Here’s one I found particularly illustrating: In the 2008 campaign, Jen Abrams virtually put her life on hold for 10 months to work for Barack Obama. The Brooklyn choreographer, 38, who had never in her adult life volunteered for a campaign, single-handedly signed up more than 1,000 volunteers and organized bus trips most weekends to Pennsylvania to door knock, phone bank and make signs. But this time around she’s ignored the near daily email entreaties to volunteer for Democratic candidates ahead of the midterms. “I’m fired up about a lot of things but they’re not electoral politics; for example, I’ve started a non-profit.
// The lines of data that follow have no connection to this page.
# cell projection membrane

Organism: Homo sapiens
Source: Harmonizome dataset GO Cellular Component Annotations 2025
Set type: cellular component
Association: gene-cellular component associations from curated gene annotations
Measurement: association by literature curation

The portion of the plasma membrane surrounding a cell surface projection. (Gene Ontology, GO_0031253)

Genes (108):
ABCG2, ACE2, ADCY8, AMN, ANTXR1, AQP8, ARF6, ARL13A, ARL13B, ATP1B2, ATP6V0A4, B4GALT1, BBIP1, BBS1, BBS2, BBS4, BBS5, BBS7, BBS9, CA4, CASK, CD36, CDHR2, CDHR5, CNGA2,
CNGA4, CNGB1, CUBN, CYBRD1, DMD, DMTN, DRD1, DRD2, DRD5, EFCAB7, EVC, EVC2, FSCN1, FSCN3, GAP43, GNA12, GNA13, GPR157, GPR161, GPR88, HHIP, ITGA3, ITGAV, ITGB3, ITLN1,
LIMA1, LRP2, MINDY4, MOSMO, NHERF1, PALM, PDPN, PDZK1, PEX19, PKD1, PKD1L1, PLB1, PLEKHO1, PODXL, PTCH1, RAB35, RHOD, SCNN1A, SEPTIN2, SHANK2, SHANK3, SLC11A2, SLC12A2, SLC17A3, SLC17A4,
SLC20A2, SLC22A12, SLC22A5, SLC26A4, SLC26A6, SLC28A1, SLC28A2, SLC28A3, SLC34A1, SLC34A2, SLC34A3, SLC38A4, SLC3A1, SLC5A1, SLC6A19, SLC6A6, SLC75A1, SLC7A5, SLC7A8, SLC7A9, SLC9A3, SMOX, SSTR3, SYNE2, SYTL1,
TBC1D10C, TCTN2, TCTN3, TMEM17, TMEM231, TMEM67, TTC8, UTRN

Link: http://amigo.geneontology.org/amigo/term/GO:0031253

I’m on the Obama mailing list. I get a lot of stuff, but I don’t do anything with them,” she says, taking a break from home renovations in early September. “I think in many ways we were working for the dream and that’s not the same as working for the President. Presidents have to make compromises.”

In December 2009, Abrams sent her 1,000+ volunteers a survey asking them what, if anything, still engaged them about politics. Only 74 people expressed an interest in working with OFA, 51 said they would consider volunteering for candidates and just 40 said they were curious about the Democratic Party. “I don’t know if it’s the President’s fault, or OFA’s fault, that the energy has shifted,” Abrams says.

In my story, I note that OFA is spending a lot of money — $30 million, the lion’s share of the $50 million the DNC has this cycle — to turn out first time and intermittent voters that came out for Obama in 2008. “It’s a gamble,” says James Carville, a Democratic strategist. “If the drop off voters don’t come back it’ll be a giant waste of money and they’ll get criticized for it.”